Reference request: Clean proof of Fermat's last theorem for $n=3$.
Solution 1:
Recently I have found two simple proofs of FLT for n=3. They use the ring $\mathbb{Z}[\sqrt[3]{2}]$. If $x^3+y^3+z^3=0$ then
(1) $x^6-4 (yz)^3=a^2$,
where $a=y^3-z^3$.
The idea is to deduce from (1) that the algebraic number $x^2-\sqrt[3]{4} yz$ is a square, more precisely:
(2) $x^2-\sqrt[3]{4} yz=u \beta^2$,
where $\beta \in \mathbb{Z}[\sqrt[3]{2}]$, and $u$ is a unit.
Once this is established, then it is not difficult to get a contradiction via infinite descent. It is similar to Euler's proof, but another number field is used.
The (2) follows from the unique factorization in the Euclidean ring $\mathbb{Z}[\sqrt[3]{2}]$
My second proof deduces (2) without using the unique factorization.
The idea is simple: find a number $\alpha \in \mathbb{Z}[\sqrt[3]{2}]$, such that $\alpha^2$ is divided by the $x^2-\sqrt[3]{4} yz$ and $\alpha^2/(x^2-\sqrt[3]{4} yz)$ has a small norm. It turns out that the last number may have small norm indeed: less than 9. Then the norm of it can be either 1 or 4, and (2) easily follows. The method can be used to prove FLT for other concrete $n$ as well.

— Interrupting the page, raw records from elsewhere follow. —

Organism: Escherichia coli K-12
Source: Gene Ontology annotations
Aspect: molecular function
Evidence codes: IBA biological aspect of ancestor; IDA direct assay; NAS non-traceable author statement

Genes annotated directly (2):
- grxC (reduced glutaredoxin 3): enables, IDA PMID:8636094
- gstB: enables, IBA

Complexes and other annotated entities (1):
- Glutathione ABC transporter complex: enables, NAS PMID:16109926

GO term: glutathione binding
Binding to glutathione; a tripeptide composed of the three amino acids cysteine, glutamic acid and glycine.
Identifier: GO:0043295
Parent terms: is a anion binding; is a modified amino acid binding; is a oligopeptide binding; is a sulfur compound binding
Disease: Noonan Syndrome-Like Disorder with or without Juvenile Myelomonocytic Leukemia
Species: Rattus norvegicus
Database: Rat Genome Database disease ontology annotations
Identifier: DOID:9002854
Synonyms: CBL mutation-associated syndrome; CBL SYNDROME; NSLL
Parent terms: is a juvenile myelomonocytic leukemia; is a Noonan Like Syndrome
Evidence codes: ISO sequence orthology

Genes annotated directly (2):
- Cbl (Cbl proto-oncogene): ISO from OMIM; ISO from ClinVar PMID:16199547
- Ptpn11 (protein tyrosine phosphatase, non-receptor type 11): ISO from ClinVar PMID:11992261
Organism: Xenopus tropicalis
Source: Gene Ontology annotations
Aspect: molecular function
Evidence codes: IEA electronic annotation

Genes annotated directly (1):
- abat (4-aminobutyrate aminotransferase): enables, IEA

GO term: 4-aminobutyrate:2-oxoglutarate transaminase activity
Catalysis of the reaction: 2-oxoglutarate + 4-aminobutanoate = L-glutamate + succinate semialdehyde.
Identifier: GO:0034386
Parent terms: is a transaminase activity
Therapeutic Target Database, clinical trial target

Drugs by highest clinical status
Phase 2: HMR59

Function: Acts by binding to the C8 and/or C9 complements of the assembling MAC, thereby preventing incorporation of the multiple copies of C9 required for complete formation of the osmolytic pore. This inhibitor appears to be species-specific. Involved in signal transduction for T-cell activation complexed to a protein tyrosine kinase. Potent inhibitor of the complement membrane attack complex (MAC) action.
Synonyms: Protectin; Membrane attack complex inhibition factor; MSK21; MIRL; MIN3; MIN2; MIN1; MIC11; MEM43 antigen; MACinhibitory protein; MACIP; MACIF; MAC-inhibitory protein; MAC-IP; HRF20; HRF-20; CD59 glycoprotein; 20 kDa homologous restriction factor; 1F5 antigen
Gene: CD59
Target: Membrane inhibitor of reactive lysis (CD59)
Organism: Drosophila melanogaster
Source: FlyBase phenotype annotations (phenotypic class, or the anatomical structure affected)

Genes whose perturbation gives this phenotype (1):
- ec (echinus): ec<spok> (pupal stage P6, increased number) PMID:17879315

Phenotype: primary pigment cell precursor
Precursor of the primary pigment cells of the retina. From 10 hours after puparium formation, these cells are part of an unstructured pool of undifferentiated cells surrounding each developing ommatidial core. Around 20-23 hours APF, the primary pigment cell precursors leave this pool and become part of the ommatidia.
Identifier: FBbt:00007370
Parent terms: is a somatic precursor cell
Organism: Arabidopsis thaliana
Source: Gene Ontology annotations
Aspect: molecular function
Evidence codes: IBA biological aspect of ancestor

Genes annotated directly (2):
- AT1G75230 (DNA glycosylase superfamily protein): enables, IBA
- AT3G50880 (DNA glycosylase superfamily protein): enables, IBA

GO term: alkylated DNA binding
Binding to an alkylated residue in DNA.
Identifier: GO:0032131
Parent terms: is a damaged DNA binding
Sneddon syndrome
Drosophila melanogaster, Alliance of Genome Resources disease annotations

An artery disease that is characterized by onset of livedo reticularis in the second decade and onset of cerebrovascular disease in early adulthood and that has material basis in compound heterozygous mutation in the CECR1 gene (ADA2) on chromosome 22q11.

Identifier: DOID:13096
Synonyms: Ehrmann-Sneddon syndrome; idiopathic livedo reticularis with systemic involvement; livedo racemosa-cerebrovascular accident syndrome; livedo reticularis and cerebrovascular accidents; livedo reticularis, systemic involvement; SNDNS
Parent terms: is a artery disease; is a syndrome; is a cerebrovascular disease; is a vascular skin disease
Evidence codes: IEA electronic annotation

Associated genes (6):
- Adgf-A (Adenosine deaminase-related growth factor A): implicated via orthology, IEA based on ADA2 (Hsa)
- Adgf-A2 (Adenosine deaminase-related growth factor A2): implicated via orthology, IEA based on ADA2 (Hsa)
- Adgf-B (Adenosine deaminase-related growth factor B): implicated via orthology, IEA based on ADA2 (Hsa)
- Adgf-C (Adenosine deaminase-related growth factor C): implicated via orthology, IEA based on ADA2 (Hsa)
- Adgf-D (Adenosine deaminase-related growth factor D): implicated via orthology, IEA based on ADA2 (Hsa)
- Adgf-E (Adenosine deaminase-related growth factor E): implicated via orthology, IEA based on ADA2 (Hsa)
Organism: Homo sapiens
Source: Gene Ontology annotations
Aspect: biological process
Evidence codes: IBA biological aspect of ancestor; IDA direct assay; IEA electronic annotation; IMP mutant phenotype; ISS sequence or structural similarity

Genes annotated directly (4):
- NEU3 (neuraminidase 3): involved in, IDA PMID:26251452
- SH3GL3 (SH3 domain containing GRB2 like 3, endophilin A3): involved in, IEA
- UBQLN2 (ubiquilin 2): involved in, IMP PMID:18199683
- UNC119 (unc-119 lipid binding chaperone): involved in, ISS; IBA; IEA

GO term: negative regulation of clathrin-dependent endocytosis
Any process that stops, prevents or reduces the frequency, rate or extent of clathrin-mediated endocytosis.
Identifier: GO:1900186
Synonyms: down regulation of clathrin coated pit-dependent endocytosis; down regulation of clathrin-dependent endocytosis; down regulation of clathrin-mediated endocytosis; down-regulation of clathrin coated pit-dependent endocytosis; down-regulation of clathrin-dependent endocytosis; down-regulation of clathrin-mediated endocytosis
Parent terms: is a negative regulation of receptor-mediated endocytosis; is a regulation of clathrin-dependent endocytosis
Regulates: negatively regulates clathrin-dependent endocytosis
# Subcortical Band Heterotopia

Organism: Homo sapiens
Source: DisGeNET, all sources
Class: Disease or Syndrome

Score 0.3 or more (4):
- PAFAH1B1 (platelet activating factor acetylhydrolase 1b regulatory subunit 1)
- DCX (doublecortin)
- EML1 (EMAP like 1)
- MNT (MAX network transcriptional repressor)

Score 0.1 to 0.3 (5):
- KIF2A (kinesin family member 2A)
- LAMB1 (laminin subunit beta 1)
- TUBG1 (tubulin gamma 1)
- DCHS1 (dachsous cadherin-related 1)
- FAT4 (FAT atypical cadherin 4)

Score below 0.1, mostly text-mined (21):
ALPP, ATHS, LLGL1, OCRL, SLPI, VLDLR, RAPGEF2, CCL27, ATRNL1, SLC17A5, PDLIM3, DBNL, RMDN1, RMDN3, NAT10, SYBU, ASRGL1, CRISPLD2, RMDN2, ARX, CCDC85C

UMLS: C1848201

It is easy to get such $\alpha$ because $\alpha$ belongs to $I$, where $I$ is the ideal of norm $a$, generated by $a$ and $x^2-\sqrt[3]{4} yz$. We know from the theory of algebraic numbers, that there is an $\alpha \in I$, such that $N(\alpha)<m N(I)$, where $m$ is easily calculated constant, that turns to be less than 3. Then $N(\alpha^2/(x^2-\sqrt[3]{4} yz))<(3 a)^2/a^2=9$.
This proof is shorter and easier than that of Euler and Kummer.
Now I'll explain how to get contradiction from (2). We may assume, that $x$ is odd, otherwize take $y$ to play the role of $x$.
Units in the ring $\mathbb{Z}[\sqrt[3]{2}]$ have the form: $u=\pm(\sqrt[3]{2}-1)^k$, where $k$ is integer. Therefore, from (2) follows, that either
(3) $x^2−\sqrt[3]{4} yz=\beta_1^2$
or
(4) $(\sqrt[3]{2}-1)(x^2−\sqrt[3]{4} yz)=\beta_2^2$,
where $\beta_1$ and $\beta_2$ belong to the ring $\mathbb{Z}[\sqrt[3]{2}]$.
However (4) is impossible, because the coefficient at $\sqrt[3]{2}$ turns out to be odd in the left part and even in the right part of (4). Therefore (3) takes place, that is:
(5) $x^2−\sqrt[3]{4} yz=(a_0+a_1 \sqrt[3]{2}+a_2 (\sqrt[3]{2})^2)^2$, where $a_0$, $a_1$ and $a_2$ are integers.
From (5) we get:
(6) $a_0^2+4 a_1 a_2=x^2$
(7) $2 a_2^2+2 a_0 a_1=0$
(8) $a_1^2+2 a_0 a_2=-yz$
It follows, that all three numbers $a_0$, $a_1$ and $a_2$ are not zero. We may assume, that $a_2>0$, otherwise change sign of all three numbers.
It follows from (7) that $a_0=\pm m b_0^2$, $a_1=\mp m b_1^2$, $a_2=m b_0 b_1$, where $b_0$ and $b_1$ are relatively prime positive integers and $m$ is a positive integer.
Now it follows from (6) that:
(9) $m^2 b_0 (b_0^3 \mp 4 b_1^3)=x^2$
From (9) it follows that $b_0$ is a square, that is $b_0=x_1^2$, and $(b_0^3 \mp 4 b_1^3)$ is a square, that is:
(10) $x_1^6 \mp 4 b_1^3$ is a square
It can be shown, that $x_1^6 \mp 4 b_1^3 \neq 1$ (a separate lemma). Then from (9) it follows, that $b_0<x^2$, that is $x_1<x$ and we've got the infinite descent.